The official Islamic Republic of Iran TV News Network reports that Beijing and Tehran have agreed to expand bilateral cooperation between state prosecutors and judges. A MoU was signed between the prosecutor-generals of both countries on the sidelines of the 8th joint session of prosecutors organized under the Shanghai Cooperation Organization (SCO) framework in Xiamen, Fujian. Iran is an SCO observer. At a meeting with China’s Prosecutor-General, Cao Jianming, his Iranian counterpart, Hojjatol-Islam Gholam-Hossein Mohseni-Eje'I, called for the expansion of cooperation between the two countries in “the fight against transnational crime, money-laundering, drug smuggling, cyber-crime and state and non-state terrorism.” Gholam-Hossein Mohseni-Eje'I headed Iran’s Ministry of Intelligence from 2005 to July 2009 and was appointed prosecutor general in August 2009.
October 25:
Chinese goods now account for 80% of Burma’s total foreign imports, the official Global Times reports. According to China’s official statistics, bilateral trade between China and Burma was $2.9 billion in 2009-10, of which China's exports were $2.26 billion while imports from Burma were $646 million. A diverse array of Chinese-made consumer products including electronics, cement, paint, flour, iron products and soap dominated bilateral trade. By January, China's investment in Burma was about $1.9 billion. In May, however, Beijing approved new investments worth $8.2 billion, pushing the total to over $10 billion since 1988.
October 27:
Two Chinese nationals, Xian Hongwei and Li Li, have been arrested in Hungary and are awaiting extradition to the U.S., where they face charges of seeking to buy 40 microchips banned from export to China. They are accused of violating the International Traffic in Arms Regulations, a U.S. government statute that seeks to curb arms proliferation. A U.S. undercover agent lured the two men to Hungary, where they were arrested at Washington’s request for attempting to buy the microchips, which can be used for military and aerospace purposes.
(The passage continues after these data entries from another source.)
* 123716921: 5S ribosomal RNA [K01981]
* 123716923: 5S ribosomal RNA [K01981]
* 123716924: 5S ribosomal RNA [K01981]
* 123716925: 5S ribosomal RNA [K01981]
* 123716926: 5S ribosomal RNA [K01981]
* 123716927: 5S ribosomal RNA [K01981]
* 123716928: 5S ribosomal RNA [K01981]
* 123716929: 5S ribosomal RNA [K01981]
* 123716930: 5S ribosomal RNA [K01981]
* 123716931: 5S ribosomal RNA [K01981]
* 123716932: 5S ribosomal RNA [K01981]
* 123716934: 5S ribosomal RNA [K01981]
* 123716935: 5S ribosomal RNA [K01981]
* 123716936: 5S ribosomal RNA [K01981]
* 123716937: 5S ribosomal RNA [K01981]
* 123716938: 5S ribosomal RNA [K01981]
* 123716939: 5S ribosomal RNA [K01981]
* 123716940: 5S ribosomal RNA [K01981]
* 123716941: 5S ribosomal RNA [K01981]
* 123717589: 5S ribosomal RNA [K01981]
* 123718372: 5S ribosomal RNA [K01981]
* 123718373: 5S ribosomal RNA [K01981]
* 123718241: 5.8S ribosomal RNA [K01986]
* 123718242: 5.8S ribosomal RNA [K01986]
* 123718243: 5.8S ribosomal RNA [K01986]
* 123718244: 5.8S ribosomal RNA [K01986]
* 123718245: 5.8S ribosomal RNA [K01986]
* 123718246: 5.8S ribosomal RNA [K01986]
* 123718247: 5.8S ribosomal RNA [K01986]
* 123718248: 5.8S ribosomal RNA [K01986]
* 123718252: 5.8S ribosomal RNA [K01986]
* 123718262: 5.8S ribosomal RNA [K01986]
* 123718273: 5.8S ribosomal RNA [K01986]
* 123718276: 5.8S ribosomal RNA [K01986]
* 123719082: 5.8S ribosomal RNA [K01986]
* 123719089: 5.8S ribosomal RNA [K01986]
* 123719090: 5.8S ribosomal RNA [K01986]
* 123719091: 5.8S ribosomal RNA [K01986]
* 123719096: 5.8S ribosomal RNA [K01986]
* 123719104: 5.8S ribosomal RNA [K01986]
* 123719105: 5.8S ribosomal RNA [K01986]
* 123719106: 5.8S ribosomal RNA [K01986]
* 123719108: 5.8S ribosomal RNA [K01986]
* 123719114: 5.8S ribosomal RNA [K01986]
* 123719116: 5.8S ribosomal RNA [K01986]
* 123719117: 5.8S ribosomal RNA [K01986]
* 123719119: 5.8S ribosomal RNA [K01986]
* 123719127: 5.8S ribosomal RNA [K01986]
* 123719128: 5.8S ribosomal RNA [K01986]
* 123719129: 5.8S ribosomal RNA [K01986]
* 123719134: 5.8S ribosomal RNA [K01986]
* 123719141: 5.8S ribosomal RNA [K01986]
* 123719142: 5.8S ribosomal RNA [K01986]
* 123719145: 5.8S ribosomal RNA [K01986]
* 123719148: 5.8S ribosomal RNA [K01986]
* 123719154: 5.8S ribosomal RNA [K01986]
* 123719161: 5.8S ribosomal RNA [K01986]
* 123719162: 5.8S ribosomal RNA [K01986]
* 123719164: 5.8S ribosomal RNA [K01986]
* 123719168: 5.8S ribosomal RNA [K01986]
* 123719172: 5.8S ribosomal RNA [K01986]
* 123719173: 5.8S ribosomal RNA [K01986]
* 123719177: 5.8S ribosomal RNA [K01986]
* 123719181: 5.8S ribosomal RNA [K01986]
* 123719182: 5.8S ribosomal RNA [K01986]
* 123719185: 5.8S ribosomal RNA [K01986]
* 123719190: 5.8S ribosomal RNA [K01986]
* 123719191: 5.8S ribosomal RNA [K01986]
* 123719194: 5.8S ribosomal RNA [K01986]
* 123719199: 5.8S ribosomal RNA [K01986]
* 123719203: 5.8S ribosomal RNA [K01986]
* 123719208: 5.8S ribosomal RNA [K01986]
* 123719209: 5.8S ribosomal RNA [K01986]
* 123719212: 5.8S ribosomal RNA [K01986]
* 123719217: 5.8S ribosomal RNA [K01986]
* 123719218: 5.8S ribosomal RNA [K01986]
* 123719221: 5.8S ribosomal RNA [K01986]
* 123719226: 5.8S ribosomal RNA [K01986]
* 123719227: 5.8S ribosomal RNA [K01986]
* 123719230: 5.8S ribosomal RNA [K01986]
* 123719234: 5.8S ribosomal RNA [K01986]
* 123719235: 5.8S ribosomal RNA [K01986]
* 123719238: 5.8S ribosomal RNA [K01986]
* 123719242: 5.8S ribosomal RNA [K01986]
* 123719243: 5.8S ribosomal RNA [K01986]
* 123719246: 5.8S ribosomal RNA [K01986]
* 123719250: 5.8S ribosomal RNA [K01986]
* 123719253: 5.8S ribosomal RNA [K01986]
* 123719258: 5.8S ribosomal RNA [K01986]
* 123719259: 5.8S ribosomal RNA [K01986]
* 123719265: 5.8S ribosomal RNA [K01986]
* 123719268: 5.8S ribosomal RNA [K01986]
* 123719271: 5.8S ribosomal RNA [K01986]
* 123719274: 5.8S ribosomal RNA [K01986]
* 123719281: 5.8S ribosomal RNA [K01986]
* 123719284: 5.8S ribosomal RNA [K01986]
* 123719288: 5.8S ribosomal RNA [K01986]
* 123719291: 5.8S ribosomal RNA [K01986]
* 123719293: 5.8S ribosomal RNA [K01986]
* 123719296: 5.8S ribosomal RNA [K01986]
* 123719299: 5.8S ribosomal RNA [K01986]
* 123719300: 5.8S ribosomal RNA [K01986]
* 123719303: 5.8S ribosomal RNA [K01986]
* 123719306: 5.8S ribosomal RNA [K01986]
* 123719310: 5.8S ribosomal RNA [K01986]
* 123719313: 5.8S ribosomal RNA [K01986]
* 123719317: 5.8S ribosomal RNA [K01986]
* 123719320: 5.8S ribosomal RNA [K01986]
* 123719323: 5.8S ribosomal RNA [K01986]
* 123719331: 5.8S ribosomal RNA [K01986]
* 123719334: 5.8S ribosomal RNA [K01986]
* 123719338: 5.8S ribosomal RNA [K01986]
* 123719340: 5.8S ribosomal RNA [K01986]
* 123719344: 5.8S ribosomal RNA [K01986]
* 123719349: 5.8S ribosomal RNA [K01986]
* 123719351: 5.8S ribosomal RNA [K01986]
* 123719355: 5.8S ribosomal RNA [K01986]
* 123719358: 5.8S ribosomal RNA [K01986]
* 123719361: 5.8S ribosomal RNA [K01986]
* 123719364: 5.8S ribosomal RNA [K01986]
* 123719367: 5.8S ribosomal RNA [K01986]
* 123719370: 5.8S ribosomal RNA [K01986]
* 123719374: 5.8S ribosomal RNA [K01986]
* 123719376: 5.8S ribosomal RNA [K01986]
* 123719380: 5.8S ribosomal RNA [K01986]
* 123719383: 5.8S ribosomal RNA [K01986]
* 123719386: 5.8S ribosomal RNA [K01986]
* 123719388: 5.8S ribosomal RNA [K01986]
* 123719392: 5.8S ribosomal RNA [K01986]
* 123719395: 5.8S ribosomal RNA [K01986]
* 123719399: 5.8S ribosomal RNA [K01986]
* 123719402: 5.8S ribosomal RNA [K01986]
* 123719403: 5.8S ribosomal RNA [K01986]
* 123719407: 5.8S ribosomal RNA [K01986]
* 123719409: 5.8S ribosomal RNA [K01986]
* 123719413: 5.8S ribosomal RNA [K01986]
* 123719416: 5.8S ribosomal RNA [K01986]
* 123719426: 5.8S ribosomal RNA [K01986]
* 123719430: 5.8S ribosomal RNA [K01986]
* 123719432: 5.8S ribosomal RNA [K01986]
* 123719434: 5.8S ribosomal RNA [K01986]
* 123719438: 5.8S ribosomal RNA [K01986]
* 123719443: 5.8S ribosomal RNA [K01986]
* 123719445: 5.8S ribosomal RNA [K01986]
* 123719450: 5.8S ribosomal RNA [K01986]
* 123719452: 5.8S ribosomal RNA [K01986]
* 123719458: 5.8S ribosomal RNA [K01986]
* 123719459: 5.8S ribosomal RNA [K01986]
* 123719464: 5.8S ribosomal RNA [K01986]
* 123719468: 5.8S ribosomal RNA [K01986]
* 123719469: 5.8S ribosomal RNA [K01986]
* 123719473: 5.8S ribosomal RNA [K01986]
* 123719474: 5.8S ribosomal RNA [K01986]
* 123719478: 5.8S ribosomal RNA [K01986]
* 123719480: 5.8S ribosomal RNA [K01986]
* 123719484: 5.8S ribosomal RNA [K01986]
* 123719486: 5.8S ribosomal RNA [K01986]
* 123719492: 5.8S ribosomal RNA [K01986]
* 123719494: 5.8S ribosomal RNA [K01986]
* 123719498: 5.8S ribosomal RNA [K01986]
* 123719502: 5.8S ribosomal RNA [K01986]
* 123719504: 5.8S ribosomal RNA [K01986]
* 123719507: 5.8S ribosomal RNA [K01986]
* 123719512: 5.8S ribosomal RNA [K01986]
* 123719514: 5.8S ribosomal RNA [K01986]
* 123719518: 5.8S ribosomal RNA [K01986]
* 123719523: 5.8S ribosomal RNA [K01986]
* 123719525: 5.8S ribosomal RNA [K01986]
* 123719528: 5.8S ribosomal RNA [K01986]
* 123719530: 5.8S ribosomal RNA [K01986]
* 123719533: 5.8S ribosomal RNA [K01986]
* 123719534: 5.8S ribosomal RNA [K01986]
* 123719544: 5.8S ribosomal RNA [K01986]
* 123719548: 5.8S ribosomal RNA [K01986]
* 123719550: 5.8S ribosomal RNA [K01986]
* 123719553: 5.8S ribosomal RNA [K01986]
* 123719555: 5.8S ribosomal RNA [K01986]
* 123719558: 5.8S ribosomal RNA [K01986]
* 123719563: 5.8S ribosomal RNA [K01986]
* 123719564: 5.8S ribosomal RNA [K01986]
* 123719565: 5.8S ribosomal RNA [K01986]
* 123719566: 5.8S ribosomal RNA [K01986]
* 123719567: 5.8S ribosomal RNA [K01986]
* 123719568: 5.8S ribosomal RNA [K01986]
* 123719569: 5.8S ribosomal RNA [K01986]
* 123719574: 5.8S ribosomal RNA [K01986]
* 123719585: 5.8S ribosomal RNA [K01986]
* 123719594: 5.8S ribosomal RNA [K01986]
* 123719595: 5.8S ribosomal RNA [K01986]
* 123719596: 5.8S ribosomal RNA [K01986]
* 123719599: 5.8S ribosomal RNA [K01986]
* 123719600: 5.8S ribosomal RNA [K01986]
* 123719605: 5.8S ribosomal RNA [K01986]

A spokesman for China’s Embassy in Budapest said it would fight their extradition and protect their rights, Reuters reports. Hungarian authorities denied Xian and Li access to China’s Embassy before a Hungarian court forced them to accept a court-appointed lawyer.
[Editor’s Note: Washington has repeatedly accused Beijing of stealing trade secrets. In August, U.S. prosecutors charged Kexue (John) Huang, formerly a scientist at Dow Chemical, with conducting economic espionage for China's government; in February, a California court jailed Dongfan (Greg) Chung, a naturalized U.S. citizen and ex-Boeing engineer, to 15 years for passing space shuttle secrets to China; last year, Yu Xiangdong, who worked for state-owned Beijing Automotive Industry Corp, was arrested in the U.S. for stealing trade secrets from Ford.]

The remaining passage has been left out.